Records from a data collection:
BEGIN
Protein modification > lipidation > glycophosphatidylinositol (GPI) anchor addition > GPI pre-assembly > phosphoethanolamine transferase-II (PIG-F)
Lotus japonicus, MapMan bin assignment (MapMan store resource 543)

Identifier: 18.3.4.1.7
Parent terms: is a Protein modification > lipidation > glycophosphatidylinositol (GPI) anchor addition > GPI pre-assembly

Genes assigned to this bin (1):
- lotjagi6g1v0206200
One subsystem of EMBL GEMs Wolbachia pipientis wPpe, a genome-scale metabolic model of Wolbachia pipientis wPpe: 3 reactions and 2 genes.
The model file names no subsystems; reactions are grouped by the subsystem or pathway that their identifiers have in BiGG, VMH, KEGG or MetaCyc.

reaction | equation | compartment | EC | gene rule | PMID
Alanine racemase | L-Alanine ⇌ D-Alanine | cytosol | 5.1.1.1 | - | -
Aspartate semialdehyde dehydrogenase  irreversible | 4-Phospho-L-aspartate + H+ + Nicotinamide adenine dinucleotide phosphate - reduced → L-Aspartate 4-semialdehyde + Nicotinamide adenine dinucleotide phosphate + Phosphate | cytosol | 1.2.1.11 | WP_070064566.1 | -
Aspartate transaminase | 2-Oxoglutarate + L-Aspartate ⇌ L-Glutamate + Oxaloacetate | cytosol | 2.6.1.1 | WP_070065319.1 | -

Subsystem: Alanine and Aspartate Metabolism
END
The answer consists of the lines above that include the word "model", each copied exactly.

One subsystem of EMBL GEMs Wolbachia pipientis wPpe, a genome-scale metabolic model of Wolbachia pipientis wPpe: 3 reactions and 2 genes.
The model file names no subsystems; reactions are grouped by the subsystem or pathway that their identifiers have in BiGG, VMH, KEGG or MetaCyc.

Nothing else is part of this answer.